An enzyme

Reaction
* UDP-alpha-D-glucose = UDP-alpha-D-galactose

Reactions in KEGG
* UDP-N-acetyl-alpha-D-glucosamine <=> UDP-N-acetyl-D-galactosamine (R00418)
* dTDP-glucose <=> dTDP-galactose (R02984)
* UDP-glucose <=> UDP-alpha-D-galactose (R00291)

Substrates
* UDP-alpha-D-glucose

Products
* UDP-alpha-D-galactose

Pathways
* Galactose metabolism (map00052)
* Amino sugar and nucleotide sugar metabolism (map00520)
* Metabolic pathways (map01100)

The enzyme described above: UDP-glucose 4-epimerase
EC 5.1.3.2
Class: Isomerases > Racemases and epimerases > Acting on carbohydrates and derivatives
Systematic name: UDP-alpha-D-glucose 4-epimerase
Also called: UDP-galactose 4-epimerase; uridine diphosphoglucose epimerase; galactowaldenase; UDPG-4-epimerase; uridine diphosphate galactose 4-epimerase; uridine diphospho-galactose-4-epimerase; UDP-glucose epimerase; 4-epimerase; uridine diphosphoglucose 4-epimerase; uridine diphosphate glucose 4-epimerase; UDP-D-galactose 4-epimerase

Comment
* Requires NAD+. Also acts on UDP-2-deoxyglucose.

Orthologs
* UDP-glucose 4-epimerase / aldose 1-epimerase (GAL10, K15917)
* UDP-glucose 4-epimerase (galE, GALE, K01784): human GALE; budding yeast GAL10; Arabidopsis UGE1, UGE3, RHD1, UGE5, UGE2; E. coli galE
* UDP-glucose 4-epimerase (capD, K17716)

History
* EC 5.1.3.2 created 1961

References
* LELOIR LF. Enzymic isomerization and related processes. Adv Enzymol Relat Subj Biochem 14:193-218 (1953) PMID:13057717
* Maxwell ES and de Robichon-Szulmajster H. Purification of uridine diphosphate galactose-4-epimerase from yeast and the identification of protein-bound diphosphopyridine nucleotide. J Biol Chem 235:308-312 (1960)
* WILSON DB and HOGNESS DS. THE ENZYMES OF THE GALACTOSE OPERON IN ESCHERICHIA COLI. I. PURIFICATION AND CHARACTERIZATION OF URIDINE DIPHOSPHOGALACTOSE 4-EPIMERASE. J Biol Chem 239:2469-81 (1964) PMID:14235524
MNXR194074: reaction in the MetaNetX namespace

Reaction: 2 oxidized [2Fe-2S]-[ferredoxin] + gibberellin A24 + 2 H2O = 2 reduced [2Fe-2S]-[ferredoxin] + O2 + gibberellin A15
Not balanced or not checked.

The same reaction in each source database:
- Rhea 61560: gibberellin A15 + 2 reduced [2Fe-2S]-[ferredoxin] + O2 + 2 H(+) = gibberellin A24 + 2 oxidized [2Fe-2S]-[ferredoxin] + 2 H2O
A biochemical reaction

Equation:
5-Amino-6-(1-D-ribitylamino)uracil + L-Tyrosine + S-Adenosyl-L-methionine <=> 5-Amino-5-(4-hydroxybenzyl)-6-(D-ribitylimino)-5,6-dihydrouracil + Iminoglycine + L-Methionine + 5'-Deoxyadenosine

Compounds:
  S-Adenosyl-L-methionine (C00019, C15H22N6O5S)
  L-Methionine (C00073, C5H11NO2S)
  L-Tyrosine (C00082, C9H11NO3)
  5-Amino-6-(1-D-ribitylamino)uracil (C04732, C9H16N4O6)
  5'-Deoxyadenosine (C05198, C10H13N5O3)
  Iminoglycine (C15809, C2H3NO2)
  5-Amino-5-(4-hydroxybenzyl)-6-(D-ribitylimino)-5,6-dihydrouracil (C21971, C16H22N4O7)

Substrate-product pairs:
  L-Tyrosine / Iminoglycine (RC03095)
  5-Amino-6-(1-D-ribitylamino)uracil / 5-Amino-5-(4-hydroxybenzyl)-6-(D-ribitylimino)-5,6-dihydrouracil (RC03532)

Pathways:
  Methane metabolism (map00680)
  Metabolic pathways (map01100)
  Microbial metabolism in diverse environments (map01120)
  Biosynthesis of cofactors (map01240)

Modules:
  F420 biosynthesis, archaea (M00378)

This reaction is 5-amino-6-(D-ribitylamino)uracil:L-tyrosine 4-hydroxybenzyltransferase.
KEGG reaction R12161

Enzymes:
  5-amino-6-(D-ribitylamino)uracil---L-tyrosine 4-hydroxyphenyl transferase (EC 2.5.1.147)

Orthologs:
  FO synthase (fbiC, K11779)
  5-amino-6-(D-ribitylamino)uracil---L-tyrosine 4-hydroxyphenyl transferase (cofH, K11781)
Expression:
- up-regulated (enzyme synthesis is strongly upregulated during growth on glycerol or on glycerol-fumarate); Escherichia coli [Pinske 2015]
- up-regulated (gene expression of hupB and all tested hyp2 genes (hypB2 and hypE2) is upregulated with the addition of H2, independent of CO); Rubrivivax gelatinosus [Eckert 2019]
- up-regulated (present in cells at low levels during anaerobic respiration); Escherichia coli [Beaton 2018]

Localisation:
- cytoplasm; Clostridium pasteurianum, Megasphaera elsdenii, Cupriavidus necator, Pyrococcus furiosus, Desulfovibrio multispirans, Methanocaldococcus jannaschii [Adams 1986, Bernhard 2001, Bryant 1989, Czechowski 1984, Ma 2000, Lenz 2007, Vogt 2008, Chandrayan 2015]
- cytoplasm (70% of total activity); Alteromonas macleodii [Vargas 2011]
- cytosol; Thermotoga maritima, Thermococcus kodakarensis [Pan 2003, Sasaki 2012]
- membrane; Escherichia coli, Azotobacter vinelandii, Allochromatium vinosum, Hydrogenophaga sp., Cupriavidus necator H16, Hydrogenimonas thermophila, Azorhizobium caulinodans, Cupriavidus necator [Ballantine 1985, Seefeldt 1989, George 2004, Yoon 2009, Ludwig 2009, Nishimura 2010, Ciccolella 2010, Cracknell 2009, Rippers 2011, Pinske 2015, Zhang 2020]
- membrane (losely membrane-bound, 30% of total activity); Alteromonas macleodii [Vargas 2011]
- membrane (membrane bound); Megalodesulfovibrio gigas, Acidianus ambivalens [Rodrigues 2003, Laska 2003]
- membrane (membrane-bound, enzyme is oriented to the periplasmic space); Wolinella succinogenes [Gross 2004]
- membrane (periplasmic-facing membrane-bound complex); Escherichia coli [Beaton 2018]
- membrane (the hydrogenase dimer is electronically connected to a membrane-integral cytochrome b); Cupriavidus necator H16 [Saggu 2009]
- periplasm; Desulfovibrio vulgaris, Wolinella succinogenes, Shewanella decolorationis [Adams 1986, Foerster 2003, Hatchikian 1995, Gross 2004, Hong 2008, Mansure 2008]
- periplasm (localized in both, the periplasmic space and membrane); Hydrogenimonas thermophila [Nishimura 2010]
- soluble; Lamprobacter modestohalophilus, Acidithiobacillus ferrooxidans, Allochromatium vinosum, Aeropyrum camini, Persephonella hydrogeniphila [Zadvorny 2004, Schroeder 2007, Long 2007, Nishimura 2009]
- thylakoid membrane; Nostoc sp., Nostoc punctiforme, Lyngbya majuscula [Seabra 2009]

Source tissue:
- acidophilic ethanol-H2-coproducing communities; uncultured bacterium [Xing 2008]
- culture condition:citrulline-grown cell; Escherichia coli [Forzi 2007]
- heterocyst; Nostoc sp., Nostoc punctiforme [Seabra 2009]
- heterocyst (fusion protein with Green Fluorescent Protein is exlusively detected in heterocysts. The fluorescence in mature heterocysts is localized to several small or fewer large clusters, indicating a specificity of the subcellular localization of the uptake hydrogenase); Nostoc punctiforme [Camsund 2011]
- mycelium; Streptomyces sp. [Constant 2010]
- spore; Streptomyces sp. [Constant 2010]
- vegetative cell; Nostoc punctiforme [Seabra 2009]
----------------------------------------
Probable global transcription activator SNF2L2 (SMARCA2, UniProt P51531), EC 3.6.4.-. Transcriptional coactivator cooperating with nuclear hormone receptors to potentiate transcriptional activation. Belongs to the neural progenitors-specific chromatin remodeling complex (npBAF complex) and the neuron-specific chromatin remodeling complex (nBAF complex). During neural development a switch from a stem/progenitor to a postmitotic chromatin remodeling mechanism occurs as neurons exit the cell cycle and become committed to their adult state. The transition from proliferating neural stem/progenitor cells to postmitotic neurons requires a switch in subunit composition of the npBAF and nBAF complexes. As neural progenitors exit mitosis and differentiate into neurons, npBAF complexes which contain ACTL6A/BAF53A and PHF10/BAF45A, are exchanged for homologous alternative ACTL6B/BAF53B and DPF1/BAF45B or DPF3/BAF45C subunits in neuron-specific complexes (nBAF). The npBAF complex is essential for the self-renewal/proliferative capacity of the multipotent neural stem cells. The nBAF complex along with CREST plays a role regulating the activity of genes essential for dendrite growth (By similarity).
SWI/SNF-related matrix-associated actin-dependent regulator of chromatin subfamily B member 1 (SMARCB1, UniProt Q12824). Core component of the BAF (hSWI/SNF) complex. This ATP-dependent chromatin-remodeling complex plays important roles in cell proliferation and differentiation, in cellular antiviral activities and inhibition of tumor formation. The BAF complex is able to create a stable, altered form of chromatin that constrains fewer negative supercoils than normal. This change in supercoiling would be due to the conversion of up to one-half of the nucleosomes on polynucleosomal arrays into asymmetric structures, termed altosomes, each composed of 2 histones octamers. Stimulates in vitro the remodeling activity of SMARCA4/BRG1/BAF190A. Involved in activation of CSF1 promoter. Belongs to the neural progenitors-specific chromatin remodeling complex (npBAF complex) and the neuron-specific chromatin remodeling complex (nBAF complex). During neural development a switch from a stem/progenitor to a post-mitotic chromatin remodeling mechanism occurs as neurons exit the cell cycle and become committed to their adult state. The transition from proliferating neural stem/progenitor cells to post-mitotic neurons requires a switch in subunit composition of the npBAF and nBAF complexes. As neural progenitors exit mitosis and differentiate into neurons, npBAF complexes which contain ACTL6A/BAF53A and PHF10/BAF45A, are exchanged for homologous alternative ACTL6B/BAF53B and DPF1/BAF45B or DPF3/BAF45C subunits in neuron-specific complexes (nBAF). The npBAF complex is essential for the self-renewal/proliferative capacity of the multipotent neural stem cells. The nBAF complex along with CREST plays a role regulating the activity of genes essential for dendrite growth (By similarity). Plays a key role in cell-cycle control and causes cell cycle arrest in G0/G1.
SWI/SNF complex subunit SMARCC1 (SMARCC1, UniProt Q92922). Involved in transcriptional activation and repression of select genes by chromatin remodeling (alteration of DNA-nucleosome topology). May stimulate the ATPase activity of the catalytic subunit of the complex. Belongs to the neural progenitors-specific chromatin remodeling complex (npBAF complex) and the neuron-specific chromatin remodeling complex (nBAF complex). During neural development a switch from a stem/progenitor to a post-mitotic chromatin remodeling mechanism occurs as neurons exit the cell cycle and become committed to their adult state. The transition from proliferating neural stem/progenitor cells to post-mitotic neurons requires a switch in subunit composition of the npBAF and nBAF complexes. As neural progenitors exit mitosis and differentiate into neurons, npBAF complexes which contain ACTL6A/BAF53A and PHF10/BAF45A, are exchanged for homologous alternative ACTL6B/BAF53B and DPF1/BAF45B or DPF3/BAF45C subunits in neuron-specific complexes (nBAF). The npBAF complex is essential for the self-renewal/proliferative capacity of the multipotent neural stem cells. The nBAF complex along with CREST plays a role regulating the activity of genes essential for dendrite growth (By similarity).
----------------------------------------
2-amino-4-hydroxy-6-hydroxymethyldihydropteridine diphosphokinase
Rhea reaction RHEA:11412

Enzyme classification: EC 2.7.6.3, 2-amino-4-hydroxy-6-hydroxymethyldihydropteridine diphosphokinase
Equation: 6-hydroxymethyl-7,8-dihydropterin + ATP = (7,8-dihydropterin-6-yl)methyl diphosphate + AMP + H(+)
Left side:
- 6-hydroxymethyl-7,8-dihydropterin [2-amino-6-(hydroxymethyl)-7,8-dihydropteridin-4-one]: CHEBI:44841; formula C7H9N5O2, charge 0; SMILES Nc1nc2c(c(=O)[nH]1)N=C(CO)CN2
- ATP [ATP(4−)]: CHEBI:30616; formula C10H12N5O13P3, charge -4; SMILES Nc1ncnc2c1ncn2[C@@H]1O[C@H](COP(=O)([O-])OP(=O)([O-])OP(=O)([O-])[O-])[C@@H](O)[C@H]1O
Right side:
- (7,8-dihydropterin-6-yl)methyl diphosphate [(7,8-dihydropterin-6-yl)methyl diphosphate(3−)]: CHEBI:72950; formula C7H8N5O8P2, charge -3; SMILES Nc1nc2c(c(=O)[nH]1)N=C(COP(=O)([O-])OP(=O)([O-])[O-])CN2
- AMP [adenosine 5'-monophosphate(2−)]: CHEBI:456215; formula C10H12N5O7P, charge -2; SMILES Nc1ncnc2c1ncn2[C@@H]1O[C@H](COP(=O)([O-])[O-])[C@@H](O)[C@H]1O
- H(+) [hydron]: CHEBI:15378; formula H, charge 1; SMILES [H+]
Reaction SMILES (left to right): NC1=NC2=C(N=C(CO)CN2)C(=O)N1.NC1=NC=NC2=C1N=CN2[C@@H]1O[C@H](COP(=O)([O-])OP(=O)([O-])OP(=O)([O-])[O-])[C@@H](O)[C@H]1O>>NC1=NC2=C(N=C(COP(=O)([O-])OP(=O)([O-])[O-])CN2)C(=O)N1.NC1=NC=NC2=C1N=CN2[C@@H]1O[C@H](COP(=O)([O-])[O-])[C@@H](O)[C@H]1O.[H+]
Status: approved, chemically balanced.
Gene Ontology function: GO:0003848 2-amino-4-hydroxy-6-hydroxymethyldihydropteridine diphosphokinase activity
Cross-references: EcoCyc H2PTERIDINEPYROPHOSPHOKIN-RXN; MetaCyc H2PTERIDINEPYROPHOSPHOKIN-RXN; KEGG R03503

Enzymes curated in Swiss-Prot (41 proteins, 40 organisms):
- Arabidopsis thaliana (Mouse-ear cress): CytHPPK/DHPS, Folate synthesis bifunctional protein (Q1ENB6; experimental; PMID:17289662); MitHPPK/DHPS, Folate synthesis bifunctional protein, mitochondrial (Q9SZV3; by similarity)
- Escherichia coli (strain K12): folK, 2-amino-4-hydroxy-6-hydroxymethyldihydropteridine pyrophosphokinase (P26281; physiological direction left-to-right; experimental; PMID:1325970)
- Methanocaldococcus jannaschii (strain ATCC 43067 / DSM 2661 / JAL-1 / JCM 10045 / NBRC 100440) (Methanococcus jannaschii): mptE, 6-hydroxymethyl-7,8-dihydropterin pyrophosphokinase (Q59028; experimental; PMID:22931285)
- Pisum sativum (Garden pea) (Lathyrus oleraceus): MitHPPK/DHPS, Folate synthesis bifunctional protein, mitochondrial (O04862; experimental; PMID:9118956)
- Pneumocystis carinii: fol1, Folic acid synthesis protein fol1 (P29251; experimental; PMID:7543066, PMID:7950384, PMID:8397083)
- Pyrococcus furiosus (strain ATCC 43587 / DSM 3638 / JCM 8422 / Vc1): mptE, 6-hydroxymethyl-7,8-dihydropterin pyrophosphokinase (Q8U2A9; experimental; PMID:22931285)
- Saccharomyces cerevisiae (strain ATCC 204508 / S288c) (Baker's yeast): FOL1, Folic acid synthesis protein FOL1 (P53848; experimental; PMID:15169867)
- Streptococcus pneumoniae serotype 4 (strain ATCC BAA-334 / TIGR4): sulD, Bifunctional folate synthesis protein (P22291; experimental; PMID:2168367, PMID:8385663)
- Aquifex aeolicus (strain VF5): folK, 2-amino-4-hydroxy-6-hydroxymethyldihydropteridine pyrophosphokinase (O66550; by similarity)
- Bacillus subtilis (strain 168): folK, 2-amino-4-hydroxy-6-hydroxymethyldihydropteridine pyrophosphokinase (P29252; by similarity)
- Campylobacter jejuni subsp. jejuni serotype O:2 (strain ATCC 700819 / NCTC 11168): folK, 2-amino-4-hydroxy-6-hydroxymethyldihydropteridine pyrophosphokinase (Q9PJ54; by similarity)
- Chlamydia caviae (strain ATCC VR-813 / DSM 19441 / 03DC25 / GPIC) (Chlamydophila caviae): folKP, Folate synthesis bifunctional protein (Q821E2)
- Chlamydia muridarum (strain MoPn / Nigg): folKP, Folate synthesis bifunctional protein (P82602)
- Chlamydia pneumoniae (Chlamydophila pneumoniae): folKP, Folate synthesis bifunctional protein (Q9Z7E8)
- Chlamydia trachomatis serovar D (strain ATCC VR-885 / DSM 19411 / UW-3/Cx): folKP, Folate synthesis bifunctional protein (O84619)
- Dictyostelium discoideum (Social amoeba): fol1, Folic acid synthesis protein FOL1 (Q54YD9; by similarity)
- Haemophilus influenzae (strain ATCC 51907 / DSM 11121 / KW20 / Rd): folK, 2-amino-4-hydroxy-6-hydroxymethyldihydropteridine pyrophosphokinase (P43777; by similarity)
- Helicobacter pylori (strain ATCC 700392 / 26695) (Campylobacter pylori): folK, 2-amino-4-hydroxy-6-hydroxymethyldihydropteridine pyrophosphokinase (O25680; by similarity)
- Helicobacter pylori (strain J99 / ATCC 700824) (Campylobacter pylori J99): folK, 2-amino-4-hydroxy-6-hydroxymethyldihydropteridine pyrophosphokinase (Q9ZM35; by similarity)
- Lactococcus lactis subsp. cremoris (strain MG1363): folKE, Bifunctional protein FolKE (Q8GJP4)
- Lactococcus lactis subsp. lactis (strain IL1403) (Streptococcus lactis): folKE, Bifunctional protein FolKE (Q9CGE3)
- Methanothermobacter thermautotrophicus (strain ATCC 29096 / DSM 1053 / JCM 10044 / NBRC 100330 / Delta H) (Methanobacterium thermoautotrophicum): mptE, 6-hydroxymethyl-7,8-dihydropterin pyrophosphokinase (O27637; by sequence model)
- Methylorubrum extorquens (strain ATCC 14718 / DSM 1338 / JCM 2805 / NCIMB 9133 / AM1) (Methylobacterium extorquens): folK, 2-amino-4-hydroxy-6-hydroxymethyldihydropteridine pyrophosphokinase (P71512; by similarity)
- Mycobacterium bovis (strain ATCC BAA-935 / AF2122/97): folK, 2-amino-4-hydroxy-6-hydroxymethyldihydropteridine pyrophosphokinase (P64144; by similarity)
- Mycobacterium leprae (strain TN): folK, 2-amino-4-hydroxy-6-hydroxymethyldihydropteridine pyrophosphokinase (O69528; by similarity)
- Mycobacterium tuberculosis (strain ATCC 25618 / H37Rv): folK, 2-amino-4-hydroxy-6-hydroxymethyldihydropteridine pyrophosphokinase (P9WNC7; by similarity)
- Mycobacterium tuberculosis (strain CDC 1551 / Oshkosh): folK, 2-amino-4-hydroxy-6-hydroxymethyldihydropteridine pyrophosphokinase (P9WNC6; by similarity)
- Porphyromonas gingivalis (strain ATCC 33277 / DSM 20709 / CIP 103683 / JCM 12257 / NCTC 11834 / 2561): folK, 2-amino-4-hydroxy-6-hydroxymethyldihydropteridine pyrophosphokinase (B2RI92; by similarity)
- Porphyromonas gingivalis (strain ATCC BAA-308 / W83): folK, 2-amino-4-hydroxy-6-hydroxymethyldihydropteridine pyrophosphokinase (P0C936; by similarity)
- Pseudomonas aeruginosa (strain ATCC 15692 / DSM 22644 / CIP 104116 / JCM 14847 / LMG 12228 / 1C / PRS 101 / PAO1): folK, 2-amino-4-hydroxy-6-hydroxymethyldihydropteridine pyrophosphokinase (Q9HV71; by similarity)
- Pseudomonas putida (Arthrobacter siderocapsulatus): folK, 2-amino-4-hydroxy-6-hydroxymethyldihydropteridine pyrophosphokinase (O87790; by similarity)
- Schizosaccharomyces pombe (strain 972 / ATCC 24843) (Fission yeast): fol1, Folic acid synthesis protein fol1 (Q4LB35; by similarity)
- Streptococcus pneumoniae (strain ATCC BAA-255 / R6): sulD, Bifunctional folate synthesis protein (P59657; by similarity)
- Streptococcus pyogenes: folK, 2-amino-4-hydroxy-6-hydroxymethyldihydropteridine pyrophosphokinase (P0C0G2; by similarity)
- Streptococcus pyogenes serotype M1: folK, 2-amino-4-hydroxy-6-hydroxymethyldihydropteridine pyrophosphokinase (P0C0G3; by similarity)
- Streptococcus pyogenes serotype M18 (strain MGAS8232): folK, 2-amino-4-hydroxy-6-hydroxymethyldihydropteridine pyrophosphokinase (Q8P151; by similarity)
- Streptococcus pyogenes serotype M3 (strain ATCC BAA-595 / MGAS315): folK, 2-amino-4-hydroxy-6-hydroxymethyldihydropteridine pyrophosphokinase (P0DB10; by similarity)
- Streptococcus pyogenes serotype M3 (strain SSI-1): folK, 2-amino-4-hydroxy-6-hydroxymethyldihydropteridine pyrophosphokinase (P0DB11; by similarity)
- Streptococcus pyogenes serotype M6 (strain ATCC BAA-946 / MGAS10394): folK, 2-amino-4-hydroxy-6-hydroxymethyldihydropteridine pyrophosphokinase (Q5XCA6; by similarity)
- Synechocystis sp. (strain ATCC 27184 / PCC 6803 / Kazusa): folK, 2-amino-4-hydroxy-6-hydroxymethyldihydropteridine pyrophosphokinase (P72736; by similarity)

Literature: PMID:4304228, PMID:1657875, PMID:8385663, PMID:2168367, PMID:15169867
----------------------------------------
What is the number of lines above that contain the word "hydrogenase"? Answer with that number only.

2